Unlocking the power of data and physiology: The Government’s Health Data Research Service

9 April 2025

Andrew Mackenzie 
Associate Director of Strategy & External Relations, The Physiological Society 

This week the UK Government announced a new Health Data Research Service, backed by a £600 million investment in collaboration with the Wellcome Trust. As part of the announcement, the Government and partners set out an ambitious agenda: to accelerate medical research by providing streamlined, secure access to national-scale NHS data and reduce the time taken to set up clinical trials to just 150 days by 2026.  

This is not just a technical infrastructure project – it signals a broader intent to remove barriers to innovation. Efforts to reduce duplication and streamline trial approvals are essential to make the UK a world-leading hub for health research. The hope is that this will improve the efficiency of research, and ultimately deliver faster, more effective care to patients. 

This new initiative raises important questions: How will this infrastructure support not just more research, but better research? How do we ensure that innovations based on this data are safe, effective, and grounded in robust scientific understanding? 

This is where The Physiological Society’s recent policy reports offer timely insight, in particular 2023’s From ‘Black Box’ to Trusted Healthcare Tools and 2025’s Physiology Passport: Putting personalised prevention at the heart of resilient health system. 
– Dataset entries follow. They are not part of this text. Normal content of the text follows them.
Organism: Megaselia scalaris. Proteins placed by automatic annotation (unreviewed entries).

Sub-pathway: L-proline from L-glutamate 5-semialdehyde
Step 1 of 1: pyrroline-5-carboxylate reductase (EC 1.5.1.2). Genes: MESCA004143 (T1GKW2)
  L-proline + NADP(+) = (S)-1-pyrroline-5-carboxylate + NADPH + 2 H(+) [RHEA:14109]
  L-proline + NAD(+) = (S)-1-pyrroline-5-carboxylate + NADH + 2 H(+) [RHEA:14105]

Pathway: L-proline biosynthesis (amino-acid biosynthesis) in Megaselia scalaris.
L-proline biosynthesis in Eremomyces bilateralis CBS 781.70

Class: Amino-acid biosynthesis. Proteins placed by automatic annotation (unreviewed entries).

Sub-pathway: L-glutamate 5-semialdehyde from L-glutamate
Step 2 of 2: glutamate-5-semialdehyde dehydrogenase (EC 1.2.1.41). Genes: P152DRAFT_400492 (A0A6G1FYB8)
  L-glutamate 5-semialdehyde + phosphate + NADP(+) = L-glutamyl 5-phosphate + NADPH + H(+) [RHEA:19541]

Sub-pathway: L-glutamate 5-semialdehyde from L-ornithine
Step 1 of 1: ornithine aminotransferase (EC 2.6.1.13). Genes: P152DRAFT_199959 (A0A6G1GD80)
  a 2-oxocarboxylate + L-ornithine = L-glutamate 5-semialdehyde + an L-alpha-amino acid [RHEA:13877]

Sub-pathway: L-proline from L-glutamate 5-semialdehyde
Step 1 of 1: pyrroline-5-carboxylate reductase (EC 1.5.1.2). Genes: P152DRAFT_458454 (A0A6G1G3F1)
  L-proline + NADP(+) = (S)-1-pyrroline-5-carboxylate + NADPH + 2 H(+) [RHEA:14109]
L-proline biosynthesis in Choiromyces venosus 120613-1

Class: Amino-acid biosynthesis. Proteins placed by automatic annotation (unreviewed entries).

Sub-pathway: L-glutamate 5-semialdehyde from L-glutamate
Step 2 of 2: glutamate-5-semialdehyde dehydrogenase (EC 1.2.1.41). Genes: L873DRAFT_1506595 (A0A3N4J6B8)
  L-glutamate 5-semialdehyde + phosphate + NADP(+) = L-glutamyl 5-phosphate + NADPH + H(+) [RHEA:19541]

Sub-pathway: L-glutamate 5-semialdehyde from L-ornithine
Step 1 of 1: ornithine aminotransferase (EC 2.6.1.13). Genes: L873DRAFT_1798527 (A0A3N4K2D4)
  a 2-oxocarboxylate + L-ornithine = L-glutamate 5-semialdehyde + an L-alpha-amino acid [RHEA:13877]

Sub-pathway: L-proline from L-glutamate 5-semialdehyde
Step 1 of 1: pyrroline-5-carboxylate reductase (EC 1.5.1.2). Genes: L873DRAFT_1807611 (A0A3N4JPI6)
  L-proline + NADP(+) = (S)-1-pyrroline-5-carboxylate + NADPH + 2 H(+) [RHEA:14109]
L-proline biosynthesis in Sphingomonas psychrotolerans

Class: Amino-acid biosynthesis. Proteins placed by automatic annotation (unreviewed entries).

Sub-pathway: L-glutamate 5-semialdehyde from L-glutamate
Step 1 of 2: glutamate 5-kinase (EC 2.7.2.11). Genes: proB (CVN68_07790, A0A2K8MDB5)
  L-glutamate + ATP = L-glutamyl 5-phosphate + ADP [RHEA:14877]
Step 2 of 2: glutamate-5-semialdehyde dehydrogenase (EC 1.2.1.41). Genes: proA (CVN68_12975, A0A2K8MJN1)
  L-glutamate 5-semialdehyde + phosphate + NADP(+) = L-glutamyl 5-phosphate + NADPH + H(+) [RHEA:19541]

Sub-pathway: L-proline from L-glutamate 5-semialdehyde
Step 1 of 1: pyrroline-5-carboxylate reductase (EC 1.5.1.2). Genes: proC (CVN68_20310, A0A2K8MLP0)
  L-proline + NADP(+) = (S)-1-pyrroline-5-carboxylate + NADPH + 2 H(+) [RHEA:14109]
  L-proline + NAD(+) = (S)-1-pyrroline-5-carboxylate + NADH + 2 H(+) [RHEA:14105]
L-proline biosynthesis in Bhargavaea cecembensis DSE10

Class: Amino-acid biosynthesis. Proteins placed by automatic annotation (unreviewed entries).

Sub-pathway: L-glutamate 5-semialdehyde from L-glutamate
Step 1 of 2: glutamate 5-kinase (EC 2.7.2.11). Genes: proB (C772_01944, M7P5Z4)
  L-glutamate + ATP = L-glutamyl 5-phosphate + ADP [RHEA:14877]
Step 2 of 2: glutamate-5-semialdehyde dehydrogenase (EC 1.2.1.41). Genes: proA_1 (C772_01945, M7NWD2)
  L-glutamate 5-semialdehyde + phosphate + NADP(+) = L-glutamyl 5-phosphate + NADPH + H(+) [RHEA:19541]

Sub-pathway: L-glutamate 5-semialdehyde from L-ornithine
Step 1 of 1: ornithine aminotransferase (EC 2.6.1.13). Genes: rocD (C772_02920, M7NU08)
  a 2-oxocarboxylate + L-ornithine = L-glutamate 5-semialdehyde + an L-alpha-amino acid [RHEA:13877]

Sub-pathway: L-proline from L-glutamate 5-semialdehyde
Step 1 of 1: pyrroline-5-carboxylate reductase (EC 1.5.1.2). Genes: proC (C772_01237, M7P877)
  L-proline + NAD(+) = (S)-1-pyrroline-5-carboxylate + NADH + 2 H(+) [RHEA:14105]
  L-proline + NADP(+) = (S)-1-pyrroline-5-carboxylate + NADPH + 2 H(+) [RHEA:14109]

In From ‘Black Box’ to Trusted Healthcare Tools, we explore how physiology – the science of how the body functions – must play a central role in the development of AI technologies in healthcare. The report warns that many AI tools currently in use or in development are being built with limited physiological input, increasing the risk of unsafe, ineffective, or even harmful technologies. When algorithms are trained on vast datasets without the lens of physiological plausibility – the extent to which their predictions align with what we know about human biology – the result can be a dangerous “black box” effect: outputs that are opaque, uninterpretable, or misleading. 

We argue for the establishment of a ‘Physiology & AI Framework’ to set clear guardrails for the development and deployment of AI in healthcare. This would help ensure that models are interpretable, evidence-based, and designed with real-world use in mind. Our proposals include embedding physiological expertise in regulatory processes, grant review panels, and cross-disciplinary training programmes, making physiology a central component in the ecosystem of AI-driven innovation. 

The new Health Data Research Service, while not explicitly focused on AI, creates the enabling conditions for AI to flourish by making data more accessible, more interoperable, and better integrated across the system. If paired with the kind of physiological insight we have advocated, this could lead to the development of truly transformational tools: AI that not only identifies patterns in data, but does so in ways that reflect the realities of human health and disease. 

This alignment extends into our other key report from earlier this year, Physiology Passport: Putting personalised prevention at the heart of resilient health system. This calls for a reimagining of the NHS as a system focused not only on treating illness but on preventing it. The report highlights the importance of early intervention, personalised care, and a shift towards maintaining good health rather than simply reacting to poor health. These ambitions resonate strongly with the Government’s stated ambitions in the upcoming 10-year health plan (expected this summer). In it we expect to see initiatives aimed at increasing healthy life expectancy and reducing the burden of long-term conditions through innovation and improved healthcare delivery. 

The Government’s Health Data Research Service announcement is an exciting development in the infrastructure and systems needed to accelerate research and improve access to data. It naturally complements the scientific and translational objectives The Physiological Society has identified in our recent reports.  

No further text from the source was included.